TRY IT =
Needed from the data below: every line from the one with "26. FAD-dependent malate" up to and including the one with "L-Malate + Menaquinone6", repeated exactly and with nothing else.

(Stored data entries)
* * * * * * * * *

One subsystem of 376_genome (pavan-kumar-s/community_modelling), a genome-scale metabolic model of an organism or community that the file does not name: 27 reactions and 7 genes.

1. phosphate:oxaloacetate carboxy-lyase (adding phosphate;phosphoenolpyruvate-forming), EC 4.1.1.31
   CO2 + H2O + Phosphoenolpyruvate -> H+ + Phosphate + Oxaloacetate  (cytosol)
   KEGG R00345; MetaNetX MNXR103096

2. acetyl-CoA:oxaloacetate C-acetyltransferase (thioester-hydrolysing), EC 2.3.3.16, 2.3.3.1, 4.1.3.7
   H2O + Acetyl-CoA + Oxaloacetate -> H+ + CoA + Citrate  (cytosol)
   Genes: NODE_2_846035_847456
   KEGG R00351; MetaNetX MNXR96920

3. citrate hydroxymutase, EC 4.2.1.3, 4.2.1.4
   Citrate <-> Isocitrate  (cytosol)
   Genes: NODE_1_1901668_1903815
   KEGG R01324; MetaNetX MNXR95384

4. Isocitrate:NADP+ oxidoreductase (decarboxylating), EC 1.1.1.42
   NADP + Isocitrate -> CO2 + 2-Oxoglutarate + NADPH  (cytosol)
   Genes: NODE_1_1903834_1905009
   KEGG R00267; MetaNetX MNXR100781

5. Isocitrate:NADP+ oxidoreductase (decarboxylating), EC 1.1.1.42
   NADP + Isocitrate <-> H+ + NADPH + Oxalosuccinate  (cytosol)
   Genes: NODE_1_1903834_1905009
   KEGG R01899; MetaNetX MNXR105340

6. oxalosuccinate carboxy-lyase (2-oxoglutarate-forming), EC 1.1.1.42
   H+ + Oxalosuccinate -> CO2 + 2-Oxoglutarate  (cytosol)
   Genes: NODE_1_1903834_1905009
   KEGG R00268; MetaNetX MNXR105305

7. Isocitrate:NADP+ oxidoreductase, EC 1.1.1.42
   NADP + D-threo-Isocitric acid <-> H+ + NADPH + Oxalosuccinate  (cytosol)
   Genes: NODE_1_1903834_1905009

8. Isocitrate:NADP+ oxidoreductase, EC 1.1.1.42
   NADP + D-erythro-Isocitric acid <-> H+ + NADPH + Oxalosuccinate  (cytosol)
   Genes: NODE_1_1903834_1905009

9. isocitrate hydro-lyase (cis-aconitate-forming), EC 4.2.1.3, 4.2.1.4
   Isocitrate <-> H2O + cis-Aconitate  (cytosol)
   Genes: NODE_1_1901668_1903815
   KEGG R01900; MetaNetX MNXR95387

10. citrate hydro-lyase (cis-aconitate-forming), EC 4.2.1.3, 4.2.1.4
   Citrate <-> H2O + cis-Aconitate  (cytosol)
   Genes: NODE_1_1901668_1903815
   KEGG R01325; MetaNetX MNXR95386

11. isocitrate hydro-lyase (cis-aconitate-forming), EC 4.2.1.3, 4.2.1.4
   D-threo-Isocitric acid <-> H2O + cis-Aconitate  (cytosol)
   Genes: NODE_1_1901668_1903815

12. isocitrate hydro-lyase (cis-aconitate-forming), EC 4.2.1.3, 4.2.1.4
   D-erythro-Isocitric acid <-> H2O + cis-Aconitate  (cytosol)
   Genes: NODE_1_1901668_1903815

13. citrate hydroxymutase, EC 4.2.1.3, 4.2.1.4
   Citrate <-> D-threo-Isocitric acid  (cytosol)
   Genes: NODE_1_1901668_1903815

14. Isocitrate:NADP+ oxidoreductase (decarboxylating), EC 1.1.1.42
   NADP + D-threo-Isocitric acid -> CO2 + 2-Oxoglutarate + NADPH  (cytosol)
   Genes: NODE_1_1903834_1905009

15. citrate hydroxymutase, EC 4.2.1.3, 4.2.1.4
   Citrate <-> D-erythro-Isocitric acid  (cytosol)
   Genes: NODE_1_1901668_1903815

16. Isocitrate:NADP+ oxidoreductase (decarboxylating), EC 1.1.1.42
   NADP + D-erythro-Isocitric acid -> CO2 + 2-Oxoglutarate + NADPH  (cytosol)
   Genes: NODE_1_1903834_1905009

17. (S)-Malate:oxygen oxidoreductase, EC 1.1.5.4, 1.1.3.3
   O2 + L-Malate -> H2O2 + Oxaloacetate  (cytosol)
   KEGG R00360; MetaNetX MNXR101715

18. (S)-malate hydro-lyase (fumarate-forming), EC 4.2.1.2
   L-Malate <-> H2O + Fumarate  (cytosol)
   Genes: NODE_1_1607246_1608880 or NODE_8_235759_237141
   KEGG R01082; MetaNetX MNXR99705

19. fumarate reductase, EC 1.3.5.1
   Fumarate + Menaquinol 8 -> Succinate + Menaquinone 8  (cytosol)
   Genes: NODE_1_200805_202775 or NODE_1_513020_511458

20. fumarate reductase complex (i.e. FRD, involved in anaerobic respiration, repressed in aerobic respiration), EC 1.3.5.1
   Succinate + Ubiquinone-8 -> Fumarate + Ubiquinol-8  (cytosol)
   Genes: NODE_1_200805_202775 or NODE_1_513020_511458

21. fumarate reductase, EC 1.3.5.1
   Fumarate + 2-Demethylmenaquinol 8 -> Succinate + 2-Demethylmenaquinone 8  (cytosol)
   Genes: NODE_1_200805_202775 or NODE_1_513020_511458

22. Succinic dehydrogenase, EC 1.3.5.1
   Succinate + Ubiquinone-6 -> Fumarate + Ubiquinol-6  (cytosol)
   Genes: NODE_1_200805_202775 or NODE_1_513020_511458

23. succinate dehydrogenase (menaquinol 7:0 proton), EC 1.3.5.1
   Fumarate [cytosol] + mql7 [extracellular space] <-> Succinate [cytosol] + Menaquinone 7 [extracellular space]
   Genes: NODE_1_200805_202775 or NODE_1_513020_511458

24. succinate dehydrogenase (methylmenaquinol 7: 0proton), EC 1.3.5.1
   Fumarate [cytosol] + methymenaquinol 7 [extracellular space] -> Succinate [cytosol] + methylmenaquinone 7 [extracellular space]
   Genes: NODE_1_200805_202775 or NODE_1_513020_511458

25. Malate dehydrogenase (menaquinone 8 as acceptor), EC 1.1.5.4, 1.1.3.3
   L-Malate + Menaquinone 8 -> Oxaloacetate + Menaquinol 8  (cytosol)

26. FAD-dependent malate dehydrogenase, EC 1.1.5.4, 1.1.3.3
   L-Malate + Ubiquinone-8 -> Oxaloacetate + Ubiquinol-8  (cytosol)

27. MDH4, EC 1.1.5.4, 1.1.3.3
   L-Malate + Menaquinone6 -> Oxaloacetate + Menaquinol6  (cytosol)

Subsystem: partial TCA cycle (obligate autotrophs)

* * * * * * * * *

SOLUTION TO THE EXERCISE =
26. FAD-dependent malate dehydrogenase, EC 1.1.5.4, 1.1.3.3
   L-Malate + Ubiquinone-8 -> Oxaloacetate + Ubiquinol-8  (cytosol)

27. MDH4, EC 1.1.5.4, 1.1.3.3
   L-Malate + Menaquinone6 -> Oxaloacetate + Menaquinol6  (cytosol)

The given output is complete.